VEGF-Induced Vascular Permeability Is Mediated by FAK
Chen, X.,Nam, J.O.,Jean, C.,Lawson, C.,Walsh, Colin T.,Goka, E.,Lim, S.T.,Tomar, A.,Tancioni, I.,Uryu, S.,Guan, J.L.,Acevedo, Lisette M.,Weis, Sara M.,Cheresh, David A.,Schlaepfer, David D. Cell Press 2012 DEVELOPMENTAL CELL Vol.22 No.1
Endothelial cells (ECs) form cell-cell adhesive junctional structures maintaining vascular integrity. This barrier is dynamically regulated by vascular endothelial growth factor (VEGF) receptor signaling. We created an inducible knockin mouse model to study the contribution of the integrin-associated focal adhesion tyrosine kinase (FAK) signaling on vascular function.
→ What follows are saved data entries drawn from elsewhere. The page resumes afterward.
MED24
Organism: Homo sapiens
Identifier: O75448
Protein name: Mediator of RNA polymerase II transcription subunit 24

Regulation collected from pathway and interaction resources:
AR (Androgen receptor) regulates transcription of MED24 [HTRIdb; PMID 20610535]
STAT6 (Signal transducer and activator of transcription 6) regulates transcription of MED24 [PAZAR; PMID 21828071]
Binding partners, no direction known: CDK19 [HINT, SPIKE; PMID 32707033, 33961781, 17145710]; MED10 [HINT, SPIKE; PMID 14576168, 15175163, 17404243, 24882805, 33961781, 35271311, 17145710]; MED14 [HINT, IntAct, SPIKE; PMID 24882805, 33961781, 35271311, 17145710]; MED19 [HINT, SPIKE; PMID 14576168, 15175163, 33961781, 35271311, 17145710]; MED25 [HINT, IntAct; PMID 24882805, 25792360, 33961781, 35271311]; MED26 [HINT, SPIKE; PMID 15175163, 33961781, 17145710]; MED29 [HINT, SPIKE; PMID 15175163, 33961781, 35271311, 17145710]; MED9 [HINT, HPRD, SPIKE; PMID 14638676, 15175163, 33961781, 35271311, 17145710]; PPARG [HPRD, SPIKE; PMID 9653119, 16189514]; RXRA [HPRD, SPIKE; PMID 9653119, 16189514]

Intercellular roles and location: intracellular, transmembrane
NetPath pathways: Thymic stromal lymphopoietin (TSLP)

Here we show that genetic or pharmacological FAK inhibition in ECs prevents VEGF-stimulated permeability downstream of VEGF receptor or Src tyrosine kinase activation in vivo. VEGF promotes tension-independent FAK activation, rapid FAK localization to cell-cell junctions, binding of the FAK FERM domain to the vascular endothelial cadherin (VE-cadherin) cytoplasmic tail, and direct FAK phosphorylation of β-catenin at tyrosine-142 (Y142) facilitating VE-cadherin-β-catenin dissociation and EC junctional breakdown. Kinase inhibited FAK is in a closed conformation that prevents VE-cadherin association and limits VEGF-stimulated β-catenin Y142 phosphorylation. Our studies establish a role for FAK as an essential signaling switch within ECs regulating adherens junction dynamics.